Purposes of this assignment:

• To give you some experience in program design
• To give you more experience with JUnit

General idea of the assignment:

A number of ions (charged atoms) are placed in a two-dimensional rectangular box. The ions repel each other with a force inversely proportional to the square of their distance. That is, if they are one unit apart, they repel each other with a force of one; if they are two units apart, with a force of 1/4, or 0.25; if five units, with a force of 1/25, or 0.04; and so on. Every ion is affected by every other ion.

Ions that are close together will move apart, as each ion tries to get as far away from its neighbors as possible. After a while, the ions should settle down into a more-or-less "stable" position, and not move very much more.

In addition, some ions may be "glued in place" and unable to move.

Details:

Create an Ion class and an IonBox class. Ions come in two flavors, "free" (able to move about) and "fixed" (glued in place).

The Ion class will have:

• A constructor, Ion(double x, double y).
  
  
• Getters and setters:
  • double getX()
  • void setX(double x)
  • double getY()
  • void setY(double y)
  • void setXandY(double x, double y)

The IonBox class will have:

• A constructor, IonBox(double width, double height). Legal coordinates for x will be between 0.0 and width; legal coordinates for y will be between 0.0 and height.
  
  
• A method void putIon(Ion ion) to put an ion in a particular starting location. When this is called, all the ions will move around to reach a new stable position.
  
  
• A method void putFixedIon(Ion ion) to put an ion in a particular location, and "glue" it there. When this is called, all the other ions will move around to reach a new stable position.
  
  
• A method void removeIon(Ion ion) to remove a particular ion. Again, this will cause the other ions to move around until they reach a new, stable position.
  
  
• A main method to allow the user to create an IonBox, place and remove Ions in it, and find out where they end up. After each change, it should also display the minimum, maximum, and average distance from each ion to its nearest neighbor.

Most importantly, write JUnit tests to convince me that your methods work, and that the ions reach a stable position as far from one another as possible. And follow all the "best practices" that we have been talking about, such as writing tests first, keeping methods short and single purpose, etc.

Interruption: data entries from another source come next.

- (6Z,9Z)-octadecadienoyl-CoA + cholesterol -> cholesterol-ester-6,9-octa + CoA in the system. Acyl Coenzyme A:Cholesterol O-Acyltransferase (EC 2.3.1.26), no gene assigned.
- cholesterol-ester-6,9-octa + H2O -> (6Z,9Z)-octadecadienoic acid + cholesterol in the system. Steryl-Ester Acylhydrolase (EC 3.1.1.13), no gene assigned.
- cholesterol + nonadecanoyl-CoA -> cholesterol-ester-nanode + CoA in the system. Acyl Coenzyme A:Cholesterol O-Acyltransferase (EC 2.3.1.26), no gene assigned.
- cholesterol-ester-nanode + H2O -> cholesterol + nonadecylic acid in the system. Steryl-Ester Acylhydrolase (EC 3.1.1.13), no gene assigned.
- cholesterol + eicosanoyl-CoA -> cholesterol-ester-eico + CoA in the system. Acyl Coenzyme A:Cholesterol O-Acyltransferase (EC 2.3.1.26), no gene assigned.
- cholesterol-ester-eico + H2O -> cholesterol + eicosanoate in the system. Steryl-Ester Acylhydrolase (EC 3.1.1.13), no gene assigned.
- (13Z)-eicosenoyl-CoA + cholesterol -> cholesterol-ester-13-eicose + CoA in the system. Acyl Coenzyme A:Cholesterol O-Acyltransferase (EC 2.3.1.26), no gene assigned.
- cholesterol-ester-13-eicose + H2O -> (13Z)-eicosenoic acid + cholesterol in the system. Steryl-Ester Acylhydrolase (EC 3.1.1.13), no gene assigned.
- (11Z)-eicosenoyl-CoA + cholesterol -> cholesterol-ester-11-eico + CoA in the system. Acyl Coenzyme A:Cholesterol O-Acyltransferase (EC 2.3.1.26), no gene assigned.
- cholesterol-ester-11-eico + H2O -> cholesterol + cis-gondoic acid in the system. Steryl-Ester Acylhydrolase (EC 3.1.1.13), no gene assigned.
- 9-eicosenoyl-CoA + cholesterol -> cholesterol-ester-9-eicose + CoA in the system. Acyl Coenzyme A:Cholesterol O-Acyltransferase (EC 2.3.1.26), no gene assigned.
- cholesterol-ester-9-eicose + H2O -> 9-eicosenoic acid + cholesterol in the system. Steryl-Ester Acylhydrolase (EC 3.1.1.13), no gene assigned.
- (8Z,11Z)-eicosadienoyl-CoA + cholesterol -> cholesterol-ester-8,11-eico + CoA in the system. Acyl Coenzyme A:Cholesterol O-Acyltransferase (EC 2.3.1.26), no gene assigned.
- cholesterol-ester-8,11-eico + H2O -> 8,11-eicosadienoic acid + cholesterol in the system. Steryl-Ester Acylhydrolase (EC 3.1.1.13), no gene assigned.
- (5Z,8Z,11Z)-eicosatrienoyl-CoA + cholesterol -> cholesterol-ester-5,8,11-eico + CoA in the system. Acyl Coenzyme A:Cholesterol O-Acyltransferase (EC 2.3.1.26), no gene assigned.
- cholesterol-ester-5,8,11-eico + H2O -> cholesterol + mead acid in the system. Steryl-Ester Acylhydrolase (EC 3.1.1.13), no gene assigned.
- cholesterol + heneicosanoyl-CoA -> cholesterol-ester-heneico + CoA in the system. Acyl Coenzyme A:Cholesterol O-Acyltransferase (EC 2.3.1.26), no gene assigned.
- cholesterol-ester-heneico + H2O -> cholesterol + henicosanoic acid in the system. Steryl-Ester Acylhydrolase (EC 3.1.1.13), no gene assigned.
- cholesterol + docosanoyl-CoA -> cholesterol-ester-docosa + CoA in the system. Acyl Coenzyme A:Cholesterol O-Acyltransferase (EC 2.3.1.26), no gene assigned.
- cholesterol-ester-docosa + H2O -> behenic acid + cholesterol in the system. Steryl-Ester Acylhydrolase (EC 3.1.1.13), no gene assigned.
- (13Z)-docosenoyl-CoA + cholesterol -> cholesterol-ester-13-docose + CoA in the system. Acyl Coenzyme A:Cholesterol O-Acyltransferase (EC 2.3.1.26), no gene assigned.
- cholesterol-ester-13-docose + H2O -> cholesterol + cis-erucic acid in the system. Steryl-Ester Acylhydrolase (EC 3.1.1.13), no gene assigned.
- (11Z)-docosenoyl-CoA + cholesterol -> cholesterol-ester-11-docose + CoA in the system. Acyl Coenzyme A:Cholesterol O-Acyltransferase (EC 2.3.1.26), no gene assigned.
- cholesterol-ester-11-docose + H2O -> cholesterol + cis-cetoleic acid in the system. Steryl-Ester Acylhydrolase (EC 3.1.1.13), no gene assigned.
- cholesterol + tricosanoyl-CoA -> cholesterol-ester-trico + CoA in the system. Acyl Coenzyme A:Cholesterol O-Acyltransferase (EC 2.3.1.26), no gene assigned.
- cholesterol-ester-trico + H2O -> cholesterol + tricosanoic acid in the system. Steryl-Ester Acylhydrolase (EC 3.1.1.13), no gene assigned.
- cholesterol + tetracosanoyl-CoA -> cholesterol-ester-tetraco + CoA in the system. Acyl Coenzyme A:Cholesterol O-Acyltransferase (EC 2.3.1.26), no gene assigned.
- cholesterol-ester-tetraco + H2O -> cholesterol + lignocerate in the system. Steryl-Ester Acylhydrolase (EC 3.1.1.13), no gene assigned.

I'm leaving more unspecified in this assignment than in previous assignments. It's up to you to fill in the details. I do want the above methods, so that I can do a bit of my own testing.

Programming hints:

• Since you don't know how many ions there might be, keeping them in an array is not appropriate. An ArrayList<Ion> is like an array of ions, but can expand and shrink as needed. To declare one, you can use this syntax:
  
       ArrayList<Ion> myIonList = new ArrayList<Ion>();

The available ArrayList methods are described in java.util.ArrayList in the Java API.
  
  
• Also, in your JUnit testing, assertEquals(x, y) can't be used for doubles; you need to use assertEquals(x, y, delta), where delta tells how close together x and y need to be in order to be considered "approximately" equal.
  
  
• The main method should allow the user to add (or remove) ions one at a time, and see the results.
  
  
• You do not need:
  • Any kind of visual display. This is not a graphics assignment. The user should be informed where the ions end up, but you can do this by simply printing their coordinates.
  • JUnit tests for the main method. It is mostly concerned with interacting with the user--getting commands and printing results--it isn't appropriate to try to write JUnit tests for it.
  • Random numbers.
  • Fancy math.
    
    
• You can arrive at a "solution" by moving each ion a little bit in the direction it is most strongly "pushed," and doing this over and over again. You may need to experiment a bit. You may want to set a maximum distance that an ion can be pushed, and reduce this maximum distance a little bit each time. Don't be afraid to move the ions hundreds of times, if necessary.

Due date:

Thursday, November 1, before midnight. Turn in your program electronically, using Blackboard. (See my Instructions for Using Zip Files and Blackboard). Only assignments submitted via Blackboard will be accepted--do not send your program by email. The usual late penalty of 5 points per day (out of 100 points) will apply.